Nicola Dal Bosco

Personal information
- Date of birth: 1 May 1987 (age 37)
- Place of birth: Schio, Italy
- Height: 1.80 m (5 ft 11 in)
- Position(s): Forward

Youth career
- Thiene
- 2003–2007: Vicenza

Senior career*
- Years: Team / Apps / (Gls)
- 2007–2014: Vicenza / 5 / (0)
- 2008: → Mezzocorona (loan) / 8 / (2)
- 2008–2009: → Lumezzane (loan) / 25 / (3)
- 2009–2010: → Rodengo Saiano (loan) / 18 / (2)
- 2010: → Alghero (loan) / 11 / (1)
- 2010–2011: → Villacidrese (loan) / 25 / (6)
- 2011–2013: → Poggibonsi (loan) / 55 / (12)
- 2018–present: → Lumezzane / 46 / (30)

= Nicola Dal Bosco =

Italian footballer

Nicola Dal Bosco (born 1 May 1987) is an Italian footballer, striker of F.C. Lumezzane VGZ A.S.D.

==Biography==
Born in Schio, the Province of Vicenza, Veneto, Dal Bosco started his career at Thiene, another town of the province. On 30 August 2003, Dal Bosco along with Enrico Marchese, Stefano Pozza and Mattia Prina were signed by Vicenza Calcio, the leading team of the province. Dal Bosco played for its reserve since 2004–05 season.

In 2007–08 Serie B Dal Bosco was promoted to the first team and played 5 times. He made his second division debut on 30 October 2007, against Messina. The team winning 2–0 just after half time and Dal Bosco replaced Ferdinando Sforzini in the 78th minute. He played 5 successive matches. Since January 2008 he spent entire career in Italian fourth division (as of June 2013), except 2008–09 in third division.
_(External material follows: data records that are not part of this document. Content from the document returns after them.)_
# Carbon fixation pathways in prokaryotes - Oxalobacter vibrioformis
KEGG pathway ovb00720
Organism: Oxalobacter vibrioformis (Prokaryotes > Bacteria > Betaproteobacteria > Oxalobacter)
Only part of this genome's gene assignments is listed here.
Class: Metabolism > Energy metabolism

Carbon fixation is an important pathway for autotrophs living in various environments. Plants and cyanobacteria fix CO2 as organic compounds using solar energy mainly by the reductive pentose phosphate cycle (also called Calvin cycle, Calvin-Benson cycle, or Calvin-Benson-Bassham cycle). There are, at least, five additional carbon fixation pathways known to exist in autotrophic bacteria and archaea, which differ in reducing compounds, energy source, and oxygen sensitivity of enzymes. (i) The reductive citric acid cycle (Arnon-Buchanan cycle) is found in microaerophiles and anaerobes, such as green sulfur bacteria. In one complete turn of this cycle, four molecules of CO2 are fixed by the enzymes that are sensitive to oxygen, resulting in the production of one molecule of oxaloacetate, which is itself an intermediate of the cycle. (ii) The reductive acetyl-CoA pathway (Wood-Ljungdahl pathway) is found in strictly anaerobic bacteria and archaea (Proteobacteria, Planctomycetes, Spirochaetes, and Euryarchaeota), some of which are methane-forming. A bifunctional enzyme, carbon monoxide dehydrogenase/acetyl-CoA synthase, catalyzes the reactions from CO2 to CO and from CO2 to a methyl group, and then to generate acetyl-CoA. (iii) The 3-hydroxypropionate bicycle is found in some green non-sulphur bacteria of the family Chloroflexaceae. In one complete turn of this bicycle, three molecules of bicarbonate are converted into one molecule of pyruvate. In addition, this bicycle provides the secondary benefit of useful intermediates for biosynthesis: acetyl-CoA, glyoxylate, and succinyl-CoA. (iv) The hydroxypropionate-hydroxybutyrate cycle is found in aerobic Crenarchaeota, Acidianus, Metallosphaera, and Sulfolobales. Some of the intermediates and the carboxylation reactions are the same as in the 3-hydroxypropionate bicycle. One complete turn of this cycle generates two molecules of acetyl-CoA, one of which is reutilized in the the cycle and the other is removed for cell material biosynthesis. (v) The dicarboxylate-hydroxybutyrate cycle was named after its intermediates: succinate (a kind of dicarboxylate) and hydroxybutyrate. This cycle has been found only in Ignicoccus hospitals, a strictly anaerobic hyperthermophilic archaea. Recent genome study suggests that this cycle may exist in Desulfurococcales (to which Ignicoccus belongs) and Thermoproteales (a taxon close to the origin of archaea). The first half of the cycle, from acetyl-CoA to succinate-CoA, corresponds to the reductive citric acid cycle and the latter half of the cycle, from succinate-CoA to two molecules of acetyl-CoA, corresponds to the hydroxypropionate-hydroxybutyrate cycle.

Reductive citrate cycle (Arnon-Buchanan cycle) (module M00173, partly present)
(1) Acetyl-CoA => Pyruvate. Reaction R01196 or R10866. No gene of this genome is placed on this step.
(2) Pyruvate => Phosphoenolpyruvate. ATP + Pyruvate + H2O <=> AMP + Phosphoenolpyruvate + Orthophosphate (R00199, EC 2.7.9.2). Catalysed by pyruvate, water dikinase: ppsA (NB640_02355).
(3) Phosphoenolpyruvate => Oxaloacetate. Orthophosphate + Oxaloacetate <=> H2O + Phosphoenolpyruvate + CO2 (R00345, EC 4.1.1.31). Catalysed by phosphoenolpyruvate carboxylase: ppc (NB640_09870).
  Alternative to steps 2-3: Pyruvate => Oxaloacetate. ATP + Pyruvate + HCO3- <=> ADP + Orthophosphate + Oxaloacetate (R00344, EC 6.4.1.1). Catalysed by pyruvate carboxylase: NB640_04290.
(4) Oxaloacetate => (S)-Malate. Reaction R00342. No gene of this genome is placed on this step.
(5) (S)-Malate <=> Fumarate. (S)-Malate <=> Fumarate + H2O (R01082, EC 4.2.1.2). Catalysed by fumarate hydratase, class I: NB640_02320.
(6) Fumarate <=> Succinate. Reaction R02164 or R00402. No gene of this genome is placed on this step.
(7) Succinate => Succinyl-CoA. ATP + Succinate + CoA <=> ADP + Orthophosphate + Succinyl-CoA (R00405, EC 6.2.1.5). Catalysed by succinyl-CoA synthetase alpha subunit: sucD (NB640_05235); succinyl-CoA synthetase beta subunit: sucC (NB640_05240).
(8) Succinyl-CoA => 2-Oxoglutarate. Reaction R01197. No gene of this genome is placed on this step.
(9) 2-Oxoglutarate => Isocitrate. Isocitrate + NADP+ <=> 2-Oxoglutarate + CO2 + NADPH + H+ (R00267, EC 1.1.1.42). Catalysed by isocitrate dehydrogenase: icd (NB640_07080).
(10) Isocitrate => cis-Aconitate. Isocitrate <=> cis-Aconitate + H2O (R01900, EC 4.2.1.3). Catalysed by aconitate hydratase: acnA (NB640_10050).
(11) cis-Aconitate => Citrate. Citrate <=> cis-Aconitate + H2O (R01325, EC 4.2.1.3). Catalysed by aconitate hydratase: acnA.
(12) Citrate => (3S)-Citryl-CoA. Reaction R01322. No gene of this genome is placed on this step.
(13) (3S)-Citryl-CoA => Oxaloacetate + Acetyl-CoA. Reaction R00354. No gene of this genome is placed on this step.

Further reactions
  Acetyl-CoA => Malonyl-CoA. ATP + Acetyl-CoA + HCO3- <=> ADP + Orthophosphate + Malonyl-CoA (R00742, EC 6.4.1.2). Catalysed by acetyl-CoA carboxylase, biotin carboxylase subunit: accC (NB640_05305); acetyl-CoA carboxylase carboxyl transferase subunit alpha: NB640_09400; acetyl-CoA carboxylase carboxyl transferase subunit beta: accD (NB640_03885); acetyl-CoA carboxylase biotin carboxyl carrier protein: accB (NB640_05300).
  Formate + Tetrahydrofolate => 10-Formyltetrahydrofolate. Tetrahydrofolate + Formate + ATP <=> ADP + Orthophosphate + 10-Formyltetrahydrofolate (R00943, EC 6.3.4.3). Catalysed by formate--tetrahydrofolate ligase: NB640_05090.
  10-Formyltetrahydrofolate => 5,10-Methenyltetrahydrofolate. 5,10-Methenyltetrahydrofolate + H2O <=> 10-Formyltetrahydrofolate + H+ (R01655, EC 3.5.4.9). Catalysed by methylenetetrahydrofolate dehydrogenase (NADP+) / methenyltetrahydrofolate cyclohydrolase: NB640_05505.
  5,10-Methenyltetrahydrofolate => 5,10-Methylenetetrahydrofolate. 5,10-Methylenetetrahydrofolate + NADP+ <=> 5,10-Methenyltetrahydrofolate + NADPH (R01220, EC 1.5.1.5). Catalysed by methylenetetrahydrofolate dehydrogenase (NADP+) / methenyltetrahydrofolate cyclohydrolase: NB640_05505.
  5,10-Methylenetetrahydrofolate => 5-Methyltetrahydrofolate. 5-Methyltetrahydrofolate + NAD+ <=> 5,10-Methylenetetrahydrofolate + NADH + H+ (R07168, EC 1.5.1.54). Catalysed by methylenetetrahydrofolate reductase (NADH): metF (NB640_06095).
  Acetyl phosphate <=> Acetate. ATP + Acetate <=> ADP + Acetyl phosphate (R00315, EC 2.7.2.1). Catalysed by acetate kinase: NB640_04620.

In January 2008 he left for Mezzocorona in temporary deal. He played 8 times (all starts) in 2007–08 Serie C2, with 2 goals. Dal Bosco made 8 starts in 25 appearances for Lumezzane, with 3 goals in Lega Pro Prima Divisione (ex- Serie C1).

Dal Bosco returned to the fourth division in 2009, which renamed to Lega Pro Seconda Divisione. In January 2010 he left Rodengo–Saiano for Alghero. Alghero folded at the end of season despite finished sixth, Rodengo–Saiano also withdrew from professional league in 2011.

In August 2010 Villacidrese signed Dal Bosco. He scored 6 goals in 20 starts (25 appearances). However the club finished as the bottom and folded (with a new team from same town joined Terza Categoria)

In August 2011 Dal Bosco joined Poggibonsi. Despite only made 13 starts in 28 appearances, he scored 7 goals. Despite Vicenza relegated to the third division in 2012, the temporary deal of Dal Bosco was renewed on 12 July 2012. Vicenza later re-admitted to Serie B followed by the expel of U.S. Lecce.

On 1 July 2013 Dal Bosco returned to Vicenza. However, he only played for the club in friendly matches.